Dori, Charlie, Bread e Bianca. Lo sguardo triste, le orecchie basse, la paura nelle zampe. Il timore di morire dopo una notte passata al gelo. Come due anni e mezzo fa quando gli zingari attaccarono il canile. Da quel 21 maggio del 2015, giorno dell’ultimo infame raid ai danni del rifugio Enpa, ne è passata tanta di acqua sotto i ponti.
Tra le aggressioni degli zingari e le minacce degli operatori del civico 8 hanno fatto capolino, in via Germagnano, telecamere e torri-faro che hanno trasformato il canile in una piccola caserma. «Ma ora – racconta Tiziana Berno, una delle più agguerrite volontarie – ci tocca di nuovo fare i conti con i furti e con queste cattiverie».
Sì perchè mentre la prefettura dava l’ok per l’avvio del presidio dei vigili qualcuno, dall’altra parte di Torino, si preparava all’ennesima intrusione non autorizzata nel canile.

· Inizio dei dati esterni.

Fatty acid biosynthesis, elongation (module M00083, complete in this genome):
1. Acetyl-[acyl-carrier protein] + Malonyl-[acyl-carrier protein] => Acetoacetyl-[acp]. Acetyl-[acyl-carrier protein] + Malonyl-[acyl-carrier protein] <=> Acetoacetyl-[acp] + CO2 + Acyl-carrier protein (R04355, EC 2.3.1.179, 2.3.1.41). Catalysed by 3-oxoacyl-[acyl-carrier-protein] synthase I: CAY53_03675; 3-oxoacyl-[acyl-carrier-protein] synthase II: CAY53_00340, CAY53_03965, CAY53_10340, CAY53_11725, CAY53_11730.
2. Acetoacetyl-[acp] => (3R)-3-Hydroxybutanoyl-[acyl-carrier protein]. (3R)-3-Hydroxybutanoyl-[acyl-carrier protein] + NADP+ <=> Acetoacetyl-[acp] + NADPH + H+ (R04533, EC 1.1.1.100). Catalysed by 3-oxoacyl-[acyl-carrier protein] reductase: CAY53_00350, CAY53_00880, CAY53_10320, CAY53_11675.
3. (3R)-3-Hydroxybutanoyl-[acyl-carrier protein] => But-2-enoyl-[acyl-carrier protein]. (3R)-3-Hydroxybutanoyl-[acyl-carrier protein] <=> But-2-enoyl-[acyl-carrier protein] + H2O (R04428, EC 4.2.1.59). Catalysed by 3-hydroxyacyl-[acyl-carrier-protein] dehydratase: CAY53_09150, CAY53_10315, CAY53_11710.
4. But-2-enoyl-[acyl-carrier protein] => Butyryl-[acp]. Butyryl-[acp] + NAD+ <=> But-2-enoyl-[acyl-carrier protein] + NADH + H+ (R04429, EC 1.3.1.9). Catalysed by enoyl-[acyl-carrier protein] reductase I: CAY53_08345. Alternatively: Butyryl-[acp] + NADP+ <=> But-2-enoyl-[acyl-carrier protein] + NADPH + H+ (R04430, EC 1.3.1.10). Catalysed by enoyl-[acyl-carrier protein] reductase I: CAY53_08345.
5. Butyryl-[acp] + Malonyl-[acyl-carrier protein] => 3-Oxohexanoyl-[acp]. Butyryl-[acp] + Malonyl-[acyl-carrier protein] <=> 3-Oxohexanoyl-[acp] + CO2 + Acyl-carrier protein (R04952, EC 2.3.1.179, 2.3.1.41). Catalysed by 3-oxoacyl-[acyl-carrier-protein] synthase I: CAY53_03675; 3-oxoacyl-[acyl-carrier-protein] synthase II: CAY53_00340, CAY53_03965, CAY53_10340, CAY53_11725, CAY53_11730.
6. 3-Oxohexanoyl-[acp] => (3R)-3-Hydroxyhexanoyl-[acyl-carrier protein]. (3R)-3-Hydroxyhexanoyl-[acyl-carrier protein] + NADP+ <=> 3-Oxohexanoyl-[acp] + NADPH + H+ (R04953, EC 1.1.1.100). Catalysed by 3-oxoacyl-[acyl-carrier protein] reductase: CAY53_00350, CAY53_00880, CAY53_10320, CAY53_11675.
7. (3R)-3-Hydroxyhexanoyl-[acyl-carrier protein] => trans-Hex-2-enoyl-[acp]. (3R)-3-Hydroxyhexanoyl-[acyl-carrier protein] <=> trans-Hex-2-enoyl-[acp] + H2O (R04954, EC 4.2.1.59). Catalysed by 3-hydroxyacyl-[acyl-carrier-protein] dehydratase: CAY53_09150, CAY53_10315, CAY53_11710.
8. trans-Hex-2-enoyl-[acp] => Hexanoyl-[acp]. Hexanoyl-[acp] + NAD+ <=> trans-Hex-2-enoyl-[acp] + NADH + H+ (R04955, EC 1.3.1.9). Catalysed by enoyl-[acyl-carrier protein] reductase I: CAY53_08345. Alternatively: Hexanoyl-[acp] + NADP+ <=> trans-Hex-2-enoyl-[acp] + NADPH + H+ (R04956, EC 1.3.1.10). Catalysed by enoyl-[acyl-carrier protein] reductase I: CAY53_08345.
9. Hexanoyl-[acp] + Malonyl-[acyl-carrier protein] => 3-Oxooctanoyl-[acp]. Hexanoyl-[acp] + Malonyl-[acyl-carrier protein] <=> 3-Oxooctanoyl-[acp] + CO2 + Acyl-carrier protein (R04957, EC 2.3.1.179, 2.3.1.41). Catalysed by 3-oxoacyl-[acyl-carrier-protein] synthase I: CAY53_03675; 3-oxoacyl-[acyl-carrier-protein] synthase II: CAY53_00340, CAY53_03965, CAY53_10340, CAY53_11725, CAY53_11730.
10. 3-Oxooctanoyl-[acp] => (3R)-3-Hydroxyoctanoyl-[acyl-carrier protein]. (3R)-3-Hydroxyoctanoyl-[acyl-carrier protein] + NADP+ <=> 3-Oxooctanoyl-[acp] + NADPH + H+ (R04536, EC 1.1.1.100). Catalysed by 3-oxoacyl-[acyl-carrier protein] reductase: CAY53_00350, CAY53_00880, CAY53_10320, CAY53_11675.
11. (3R)-3-Hydroxyoctanoyl-[acyl-carrier protein] => trans-Oct-2-enoyl-[acp]. (3R)-3-Hydroxyoctanoyl-[acyl-carrier protein] <=> trans-Oct-2-enoyl-[acp] + H2O (R04537, EC 4.2.1.59). Catalysed by 3-hydroxyacyl-[acyl-carrier-protein] dehydratase: CAY53_09150, CAY53_10315, CAY53_11710.
12. trans-Oct-2-enoyl-[acp] => Octanoyl-[acp]. Octanoyl-[acp] + NAD+ <=> trans-Oct-2-enoyl-[acp] + NADH + H+ (R04958, EC 1.3.1.9). Catalysed by enoyl-[acyl-carrier protein] reductase I: CAY53_08345. Alternatively: Octanoyl-[acp] + NADP+ <=> trans-Oct-2-enoyl-[acp] + NADPH + H+ (R04959, EC 1.3.1.10). Catalysed by enoyl-[acyl-carrier protein] reductase I: CAY53_08345.
13. Octanoyl-[acp] + Malonyl-[acyl-carrier protein] => 3-Oxodecanoyl-[acp]. Octanoyl-[acp] + Malonyl-[acyl-carrier protein] <=> 3-Oxodecanoyl-[acp] + CO2 + Acyl-carrier protein (R04960, EC 2.3.1.179, 2.3.1.41). Catalysed by 3-oxoacyl-[acyl-carrier-protein] synthase I: CAY53_03675; 3-oxoacyl-[acyl-carrier-protein] synthase II: CAY53_00340, CAY53_03965, CAY53_10340, CAY53_11725, CAY53_11730.
14. 3-Oxodecanoyl-[acp] => (3R)-3-Hydroxydecanoyl-[acyl-carrier protein]. (3R)-3-Hydroxydecanoyl-[acyl-carrier protein] + NADP+ <=> 3-Oxodecanoyl-[acp] + NADPH (R04534, EC 1.1.1.100). Catalysed by 3-oxoacyl-[acyl-carrier protein] reductase: CAY53_00350, CAY53_00880, CAY53_10320, CAY53_11675.
15. (3R)-3-Hydroxydecanoyl-[acyl-carrier protein] => trans-Dec-2-enoyl-[acp]. (3R)-3-Hydroxydecanoyl-[acyl-carrier protein] <=> trans-Dec-2-enoyl-[acp] + H2O (R04535, EC 4.2.1.59). Catalysed by 3-hydroxyacyl-[acyl-carrier-protein] dehydratase: CAY53_09150, CAY53_10315, CAY53_11710.
16. trans-Dec-2-enoyl-[acp] => Decanoyl-[acp]. Decanoyl-[acp] + NAD+ <=> trans-Dec-2-enoyl-[acp] + NADH + H+ (R04961, EC 1.3.1.9). Catalysed by enoyl-[acyl-carrier protein] reductase I: CAY53_08345. Alternatively: Decanoyl-[acp] + NADP+ <=> trans-Dec-2-enoyl-[acp] + NADPH + H+ (R04962, EC 1.3.1.10). Catalysed by enoyl-[acyl-carrier protein] reductase I: CAY53_08345.
17. Decanoyl-[acp] + Malonyl-[acyl-carrier protein] => 3-Oxododecanoyl-[acp]. Decanoyl-[acp] + Malonyl-[acyl-carrier protein] <=> 3-Oxododecanoyl-[acp] + CO2 + Acyl-carrier protein (R04963, EC 2.3.1.179, 2.3.1.41). Catalysed by 3-oxoacyl-[acyl-carrier-protein] synthase I: CAY53_03675; 3-oxoacyl-[acyl-carrier-protein] synthase II: CAY53_00340, CAY53_03965, CAY53_10340, CAY53_11725, CAY53_11730.
18. 3-Oxododecanoyl-[acp] => (3R)-3-Hydroxydodecanoyl-[acyl-carrier protein]. (3R)-3-Hydroxydodecanoyl-[acyl-carrier protein] + NADP+ <=> 3-Oxododecanoyl-[acp] + NADPH + H+ (R04964, EC 1.1.1.100). Catalysed by 3-oxoacyl-[acyl-carrier protein] reductase: CAY53_00350, CAY53_00880, CAY53_10320, CAY53_11675.
19. (3R)-3-Hydroxydodecanoyl-[acyl-carrier protein] => trans-Dodec-2-enoyl-[acp]. (3R)-3-Hydroxydodecanoyl-[acyl-carrier protein] <=> trans-Dodec-2-enoyl-[acp] + H2O (R04965, EC 4.2.1.59). Catalysed by 3-hydroxyacyl-[acyl-carrier-protein] dehydratase: CAY53_09150, CAY53_10315, CAY53_11710.
20. trans-Dodec-2-enoyl-[acp] => Dodecanoyl-[acyl-carrier protein]. Dodecanoyl-[acyl-carrier protein] + NAD+ <=> trans-Dodec-2-enoyl-[acp] + NADH + H+ (R04724, EC 1.3.1.9). Catalysed by enoyl-[acyl-carrier protein] reductase I: CAY53_08345. Alternatively: Dodecanoyl-[acyl-carrier protein] + NADP+ <=> trans-Dodec-2-enoyl-[acp] + NADPH + H+ (R04725, EC 1.3.1.10). Catalysed by enoyl-[acyl-carrier protein] reductase I: CAY53_08345.
21. Dodecanoyl-[acyl-carrier protein] + Malonyl-[acyl-carrier protein] => 3-Oxotetradecanoyl-[acp]. Dodecanoyl-[acyl-carrier protein] + Malonyl-[acyl-carrier protein] <=> 3-Oxotetradecanoyl-[acp] + CO2 + Acyl-carrier protein (R04726, EC 2.3.1.179, 2.3.1.41). Catalysed by 3-oxoacyl-[acyl-carrier-protein] synthase I: CAY53_03675; 3-oxoacyl-[acyl-carrier-protein] synthase II: CAY53_00340, CAY53_03965, CAY53_10340, CAY53_11725, CAY53_11730.
22. 3-Oxotetradecanoyl-[acp] => (3R)-3-Hydroxytetradecanoyl-[acyl-carrier protein]. (3R)-3-Hydroxytetradecanoyl-[acyl-carrier protein] + NADP+ <=> 3-Oxotetradecanoyl-[acp] + NADPH + H+ (R04566, EC 1.1.1.100). Catalysed by 3-oxoacyl-[acyl-carrier protein] reductase: CAY53_00350, CAY53_00880, CAY53_10320, CAY53_11675.
23. (3R)-3-Hydroxytetradecanoyl-[acyl-carrier protein] => trans-Tetradec-2-enoyl-[acp]. (3R)-3-Hydroxytetradecanoyl-[acyl-carrier protein] <=> trans-Tetradec-2-enoyl-[acp] + H2O (R04568, EC 4.2.1.59). Catalysed by 3-hydroxyacyl-[acyl-carrier-protein] dehydratase: CAY53_09150, CAY53_10315, CAY53_11710.
24. trans-Tetradec-2-enoyl-[acp] => Tetradecanoyl-[acp]. Tetradecanoyl-[acp] + NAD+ <=> trans-Tetradec-2-enoyl-[acp] + NADH + H+ (R04966, EC 1.3.1.9). Catalysed by enoyl-[acyl-carrier protein] reductase I: CAY53_08345. Alternatively: Tetradecanoyl-[acp] + NADP+ <=> trans-Tetradec-2-enoyl-[acp] + NADPH + H+ (R04967, EC 1.3.1.10). Catalysed by enoyl-[acyl-carrier protein] reductase I: CAY53_08345.
25. Tetradecanoyl-[acp] + Malonyl-[acyl-carrier protein] => 3-Oxohexadecanoyl-[acp]. Tetradecanoyl-[acp] + Malonyl-[acyl-carrier protein] <=> 3-Oxohexadecanoyl-[acp] + CO2 + Acyl-carrier protein (R04968, EC 2.3.1.179, 2.3.1.41). Catalysed by 3-oxoacyl-[acyl-carrier-protein] synthase I: CAY53_03675; 3-oxoacyl-[acyl-carrier-protein] synthase II: CAY53_00340, CAY53_03965, CAY53_10340, CAY53_11725, CAY53_11730.
26. 3-Oxohexadecanoyl-[acp] => (3R)-3-Hydroxypalmitoyl-[acyl-carrier protein]. (3R)-3-Hydroxypalmitoyl-[acyl-carrier protein] + NADP+ <=> 3-Oxohexadecanoyl-[acp] + NADPH + H+ (R04543, EC 1.1.1.100). Catalysed by 3-oxoacyl-[acyl-carrier protein] reductase: CAY53_00350, CAY53_00880, CAY53_10320, CAY53_11675.
27. (3R)-3-Hydroxypalmitoyl-[acyl-carrier protein] => trans-Hexadec-2-enoyl-[acp]. (3R)-3-Hydroxypalmitoyl-[acyl-carrier protein] <=> trans-Hexadec-2-enoyl-[acp] + H2O (R04544, EC 4.2.1.59). Catalysed by 3-hydroxyacyl-[acyl-carrier-protein] dehydratase: CAY53_09150, CAY53_10315, CAY53_11710.
28. trans-Hexadec-2-enoyl-[acp] => Hexadecanoyl-[acp]. Hexadecanoyl-[acp] + NAD+ <=> trans-Hexadec-2-enoyl-[acp] + NADH + H+ (R04969, EC 1.3.1.9). Catalysed by enoyl-[acyl-carrier protein] reductase I: CAY53_08345. Alternatively: Hexadecanoyl-[acp] + NADP+ <=> trans-Hexadec-2-enoyl-[acp] + NADPH + H+ (R04970, EC 1.3.1.10). Catalysed by enoyl-[acyl-carrier protein] reductase I: CAY53_08345.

O meglio in quel fortino che conta anche filo spinato e muri rinforzati. «Manca solo più il fossato per proteggerci da quegli zingari» attacca un’altra anziana volontaria.
Lega manifesta contro vandali anti-canile: Questura blocca la ‘ruspa’
Era il 2015 quando c’è stata la prima disastrosa incursione, con furti e danneggiamenti della struttura e dei suoi macchinari, e più di 100 mila euro di danni. «La convivenza con i rom è diventata impossibile – dice Tiziana Berno, responsabile del canile Enpa – oltre a questi due fatti, veniamo continuamente infastiditi da lanci di tegole e pietre. Respiriamo ogni giorno fumi tossici, e viviamo con una discarica a cielo aperto sotto ai nostri occhi». Marco Bravi, responsabile Enpa di Torino e provincia: «Stiamo risolvendo i danni al rifugio per evitare di mantenere esposta la struttura, ovviamente a nostre spese».
L’appello dell’Enpa è alla città: «Vogliamo un presidio fisso della polizia municipale, come è stato fatto con la vicina Amiat – dice Tiziana Berno -. Oppure trovateci un altro posto in cui poter fare il nostro lavoro».